• _Assigned task_
For the data below, restate word for word only the lines from the line containing "GH20+GH20 (1): KGNDJEFE_02203" through the line containing "GT4 (3): KGNDJEFE_02023", both ends included.

• _Records supplied_

- - - - - - -

Hexose metabolism in Armadillidium nasatum

Class: Carbohydrate metabolism. Proteins placed by automatic annotation (unreviewed entries).

Member: hexokinase (EC 2.7.1.1); glucokinase (EC 2.7.1.2). Genes: Hex-t2 (Anas_11006, A0A5N5SXP0)
  D-glucose + ATP = D-glucose 6-phosphate + ADP + H(+) [RHEA:17825]
  a D-hexose + ATP = a D-hexose 6-phosphate + ADP + H(+) [RHEA:22740]
  D-fructose + ATP = D-fructose 6-phosphate + ADP + H(+) [RHEA:16125]
Member: aldose 1-epimerase (EC 5.1.3.3). Genes: Galm (Anas_09307, A0A5N5T2I5)
  alpha-D-galactose = beta-D-galactose [RHEA:28675]
Peptacetobacter hiranonis DSM 13275
===================================

Carbohydrate-active enzymes of this genome, by CAZy family (locus or protein name [GenBank protein]).
Taxonomy ID: 89152
Lineage: cellular organisms; Bacteria; Bacillati; Bacillota; Clostridia; Peptostreptococcales; Peptostreptococcaceae; Peptacetobacter
Glycoside Hydrolases (GH) in 8 proteins; GlycosylTransferases (GT) in 17 proteins; Carbohydrate Esterases (CE) in 2 proteins; Carbohydrate-Binding Modules (CBM) in 2 proteins

GH20+GH20 (1): KGNDJEFE_02203 (StrH) [QEK21709.1]
GH23 (1): KGNDJEFE_01953 (SlT) [QEK21465.1]
GH32 (1): KGNDJEFE_00810 (ScrB) [QEK20327.1]
GH63 (1): KGNDJEFE_01817 (YgjK) [QEK21330.1]
GH73 (3): KGNDJEFE_01492 (LytD) [QEK21005.1]; KGNDJEFE_01234 (Lytb_2) [QEK20747.1]; KGNDJEFE_01992 (LytG) [QEK21499.1]
GHnc (1): KGNDJEFE_01655 (Lytc_28) [QEK21168.1]
GT2 (6): KGNDJEFE_00745 (Tuag_1) [QEK20262.1]; KGNDJEFE_00746 (PglI) [QEK20263.1]; KGNDJEFE_00639 (Ppm1) [QEK20157.1]; KGNDJEFE_00743 (EpsE) [QEK20260.1]; KGNDJEFE_00936 (GpgS) [QEK20453.1]; KGNDJEFE_00747 (Tuag_2) [QEK20264.1]
GT4 (3): KGNDJEFE_02023 (GlgM) [QEK21530.1]; KGNDJEFE_00749 [QEK20266.1]; KGNDJEFE_00750 (TuaC) [QEK20267.1]
GT28 (3): KGNDJEFE_00830 (MurG) [QEK20347.1]; KGNDJEFE_00145 (Ugtp_1) [QEK19710.1]; KGNDJEFE_01463 (Ugtp_2) [QEK20976.1]
GT32 (1): KGNDJEFE_00741 (SetA) [QEK20258.1]
GT51 (2): KGNDJEFE_01791 (MrcA) [QEK21304.1]; KGNDJEFE_02051 (PbpF) [QEK21558.1]
GT119 (1): KGNDJEFE_01935 (MrdB) [QEK21447.1]
GT125 (1): KGNDJEFE_00742 [QEK20259.1]
CE4 (1): KGNDJEFE_01409 (PgdA) [QEK20922.1]
CE9 (1): KGNDJEFE_02002 (NagA) [QEK21509.1]
CBM50 (2): KGNDJEFE_01246 [QEK20759.1]; KGNDJEFE_01563 [QEK21076.1]
Exchange/demand reaction in Campylobacter ureolyticus CIT007
Subsystem of AGORA2 Campylobacter ureolyticus CIT007, a genome-scale metabolic model of Campylobacter ureolyticus CIT007, version 2.01. It holds 89 reactions and 104 genes.

reaction | equation | compartment | EC | gene rule | PMID
Demand for ATP, Cytosolic | ATP + H2O -> ADP + H+ + phosphate | cytosol | - | - | -
DNA replication | -> DNA replication | cytosol | - | (Campylobacter_ureolyticus_CIT007__.RAST.CDS.382 or Campylobacter_ureolyticus_CIT007__.RAST.CDS.1685 or Campylobacter_ureolyticus_CIT007__.RAST.CDS.1639 or Campylobacter_ureolyticus_CIT007__.RAST.CDS.1349) and Campylobacter_ureolyticus_CIT007__.RAST.CDS.1716 and unknown genes and Campylobacter_ureolyticus_CIT007__.RAST.CDS.351 and unknown genes and (Campylobacter_ureolyticus_CIT007__.RAST.CDS.607 or Campylobacter_ureolyticus_CIT007__.RAST.CDS.1710 or Campylobacter_ureolyticus_CIT007__.RAST.CDS.207 or Campylobacter_ureolyticus_CIT007__.RAST.CDS.1636) and Campylobacter_ureolyticus_CIT007__.RAST.CDS.1317 and unknown genes and (Campylobacter_ureolyticus_CIT007__.RAST.CDS.417 or Campylobacter_ureolyticus_CIT007__.RAST.CDS.1111 or Campylobacter_ureolyticus_CIT007__.RAST.CDS.609) and Campylobacter_ureolyticus_CIT007__.RAST.CDS.226 and unknown gene and Campylobacter_ureolyticus_CIT007__.RAST.CDS.1719 and unknown genes and Campylobacter_ureolyticus_CIT007__.RAST.CDS.1671 and unknown gene and (Campylobacter_ureolyticus_CIT007__.RAST.CDS.1708 or Campylobacter_ureolyticus_CIT007__.RAST.CDS.864) and Campylobacter_ureolyticus_CIT007__.RAST.CDS.1715 | -
Protein biosynthesis | -> Protein biosynthesis | cytosol | - | Campylobacter_ureolyticus_CIT007__.RAST.CDS.693 and Campylobacter_ureolyticus_CIT007__.RAST.CDS.484 and Campylobacter_ureolyticus_CIT007__.RAST.CDS.815 and Campylobacter_ureolyticus_CIT007__.RAST.CDS.891 and Campylobacter_ureolyticus_CIT007__.RAST.CDS.695 and Campylobacter_ureolyticus_CIT007__.RAST.CDS.700 and unknown gene and Campylobacter_ureolyticus_CIT007__.RAST.CDS.1521 and Campylobacter_ureolyticus_CIT007__.RAST.CDS.231 and Campylobacter_ureolyticus_CIT007__.RAST.CDS.1241 and Campylobacter_ureolyticus_CIT007__.RAST.CDS.931 and Campylobacter_ureolyticus_CIT007__.RAST.CDS.124 and Campylobacter_ureolyticus_CIT007__.RAST.CDS.839 and Campylobacter_ureolyticus_CIT007__.RAST.CDS.96 and Campylobacter_ureolyticus_CIT007__.RAST.CDS.684 and Campylobacter_ureolyticus_CIT007__.RAST.CDS.696 and Campylobacter_ureolyticus_CIT007__.RAST.CDS.712 and Campylobacter_ureolyticus_CIT007__.RAST.CDS.797 and Campylobacter_ureolyticus_CIT007__.RAST.CDS.819 and Campylobacter_ureolyticus_CIT007__.RAST.CDS.698 and unknown gene and Campylobacter_ureolyticus_CIT007__.RAST.CDS.398 and Campylobacter_ureolyticus_CIT007__.RAST.CDS.650 and Campylobacter_ureolyticus_CIT007__.RAST.CDS.1304 and Campylobacter_ureolyticus_CIT007__.RAST.CDS.688 and Campylobacter_ureolyticus_CIT007__.RAST.CDS.1512 and Campylobacter_ureolyticus_CIT007__.RAST.CDS.702 and Campylobacter_ureolyticus_CIT007__.RAST.CDS.708 and Campylobacter_ureolyticus_CIT007__.RAST.CDS.813 and Campylobacter_ureolyticus_CIT007__.RAST.CDS.833 and Campylobacter_ureolyticus_CIT007__.RAST.CDS.687 and Campylobacter_ureolyticus_CIT007__.RAST.CDS.123 and Campylobacter_ureolyticus_CIT007__.RAST.CDS.692 and Campylobacter_ureolyticus_CIT007__.RAST.CDS.701 and Campylobacter_ureolyticus_CIT007__.RAST.CDS.1445 and Campylobacter_ureolyticus_CIT007__.RAST.CDS.685 and unknown gene and Campylobacter_ureolyticus_CIT007__.RAST.CDS.1255 and Campylobacter_ureolyticus_CIT007__.RAST.CDS.808 and Campylobacter_ureolyticus_CIT007__.RAST.CDS.571 and Campylobacter_ureolyticus_CIT007__.RAST.CDS.1139 and Campylobacter_ureolyticus_CIT007__.RAST.CDS.481 and Campylobacter_ureolyticus_CIT007__.RAST.CDS.807 and Campylobacter_ureolyticus_CIT007__.RAST.CDS.208 and (Campylobacter_ureolyticus_CIT007__.RAST.CDS.945 or Campylobacter_ureolyticus_CIT007__.RAST.CDS.1037) and Campylobacter_ureolyticus_CIT007__.RAST.CDS.206 and Campylobacter_ureolyticus_CIT007__.RAST.CDS.691 and Campylobacter_ureolyticus_CIT007__.RAST.CDS.158 and Campylobacter_ureolyticus_CIT007__.RAST.CDS.461 and Campylobacter_ureolyticus_CIT007__.RAST.CDS.690 and Campylobacter_ureolyticus_CIT007__.RAST.CDS.565 and Campylobacter_ureolyticus_CIT007__.RAST.CDS.694 and Campylobacter_ureolyticus_CIT007__.RAST.CDS.100 and Campylobacter_ureolyticus_CIT007__.RAST.CDS.703 and Campylobacter_ureolyticus_CIT007__.RAST.CDS.686 and Campylobacter_ureolyticus_CIT007__.RAST.CDS.699 and Campylobacter_ureolyticus_CIT007__.RAST.CDS.462 and Campylobacter_ureolyticus_CIT007__.RAST.CDS.427 and Campylobacter_ureolyticus_CIT007__.RAST.CDS.888 and Campylobacter_ureolyticus_CIT007__.RAST.CDS.340 and Campylobacter_ureolyticus_CIT007__.RAST.CDS.935 and Campylobacter_ureolyticus_CIT007__.RAST.CDS.106 and Campylobacter_ureolyticus_CIT007__.RAST.CDS.1619 and Campylobacter_ureolyticus_CIT007__.RAST.CDS.482 and Campylobacter_ureolyticus_CIT007__.RAST.CDS.697 and unknown gene and Campylobacter_ureolyticus_CIT007__.RAST.CDS.709 and Campylobacter_ureolyticus_CIT007__.RAST.CDS.303 and Campylobacter_ureolyticus_CIT007__.RAST.CDS.656 and Campylobacter_ureolyticus_CIT007__.RAST.CDS.814 and Campylobacter_ureolyticus_CIT007__.RAST.CDS.657 and Campylobacter_ureolyticus_CIT007__.RAST.CDS.689 and Campylobacter_ureolyticus_CIT007__.RAST.CDS.1372 and Campylobacter_ureolyticus_CIT007__.RAST.CDS.1447 and Campylobacter_ureolyticus_CIT007__.RAST.CDS.710 and Campylobacter_ureolyticus_CIT007__.RAST.CDS.538 and Campylobacter_ureolyticus_CIT007__.RAST.CDS.55 | -
RNA transcription | -> RNA transcription | cytosol | - | Campylobacter_ureolyticus_CIT007__.RAST.CDS.711 and Campylobacter_ureolyticus_CIT007__.RAST.CDS.1140 and Campylobacter_ureolyticus_CIT007__.RAST.CDS.1236 and Campylobacter_ureolyticus_CIT007__.RAST.CDS.1325 and unknown gene and Campylobacter_ureolyticus_CIT007__.RAST.CDS.812 and Campylobacter_ureolyticus_CIT007__.RAST.CDS.1226 and Campylobacter_ureolyticus_CIT007__.RAST.CDS.1518 and Campylobacter_ureolyticus_CIT007__.RAST.CDS.97 and Campylobacter_ureolyticus_CIT007__.RAST.CDS.811 and Campylobacter_ureolyticus_CIT007__.RAST.CDS.414 and unknown genes | -
Boundary reactions, cytosol, leaves the system: 4-Hydroxy-benzyl alcohol; 5-deoxyribose.
Boundary reactions, cytosol, both ways: 4,5-dihydroxy-2,3-pentanedione; Produced biomass.
Boundary reactions, extracellular space, both ways: meso-2,6-Diaminoheptanedioate; Acetate; L-alanyl-L-aspartate; L-alanyl-L-glutamine; L-alanyl-L-glutamate; L-alanylglycine; L-alanyl-L-histidine; L-alanyl-L-leucine; L-alanyl-L-threonine; L-arginine; L-asparagine; L-aspartate; benzoate; Benzamide; calcium(2+); Cadmium; L-cysteinylglycine; Choline; Chloride; Carbon dioxide; Co2+; Cu2+; Fe2+; Fe3+; Folate; Fumarate; L-glutamine; D-Glutamate; L-glutamate; Glycyl-L-asparagine; Glycyl-L-aspartate; Gly-Cys; Glycyl-L-glutamine; Glycyl-L-glutamate; Glycylleucine; Glycyl-L-methionine; Glycylphenylalanine; Glycylproline; Glycyl-L-tyrosine; Guanosine; proton; Water; Hg2+; L-histidine; Hypoxanthine; L-isoleucine; potassium; L-leucine; L-lysine; L-malate; D-Methionine; L-methionine; L-methionyl-L-alanine; L-methionine-R-sulfoxide; L-Methionine Sulfoxide; magnesium; Mn2+; Menaquinone 7; Sodium; Nicotinate; Ammonium; O2; octadecanoate (n-C18:0); Ornithine; Lead; L-phenylalanine; Protoheme; hydrogenphosphate; Diphosphate; L-proline; Riboflavin; L-serine; sulfate; Spermidine; Succinate; Thymidine; tetradecanoate (n-C14:0); L-tyrosine; uracil; L-valine; Zinc.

- - - - - - -

• _Reply to the task_
GH20+GH20 (1): KGNDJEFE_02203 (StrH) [QEK21709.1]
GH23 (1): KGNDJEFE_01953 (SlT) [QEK21465.1]
GH32 (1): KGNDJEFE_00810 (ScrB) [QEK20327.1]
GH63 (1): KGNDJEFE_01817 (YgjK) [QEK21330.1]
GH73 (3): KGNDJEFE_01492 (LytD) [QEK21005.1]; KGNDJEFE_01234 (Lytb_2) [QEK20747.1]; KGNDJEFE_01992 (LytG) [QEK21499.1]
GHnc (1): KGNDJEFE_01655 (Lytc_28) [QEK21168.1]
GT2 (6): KGNDJEFE_00745 (Tuag_1) [QEK20262.1]; KGNDJEFE_00746 (PglI) [QEK20263.1]; KGNDJEFE_00639 (Ppm1) [QEK20157.1]; KGNDJEFE_00743 (EpsE) [QEK20260.1]; KGNDJEFE_00936 (GpgS) [QEK20453.1]; KGNDJEFE_00747 (Tuag_2) [QEK20264.1]
GT4 (3): KGNDJEFE_02023 (GlgM) [QEK21530.1]; KGNDJEFE_00749 [QEK20266.1]; KGNDJEFE_00750 (TuaC) [QEK20267.1]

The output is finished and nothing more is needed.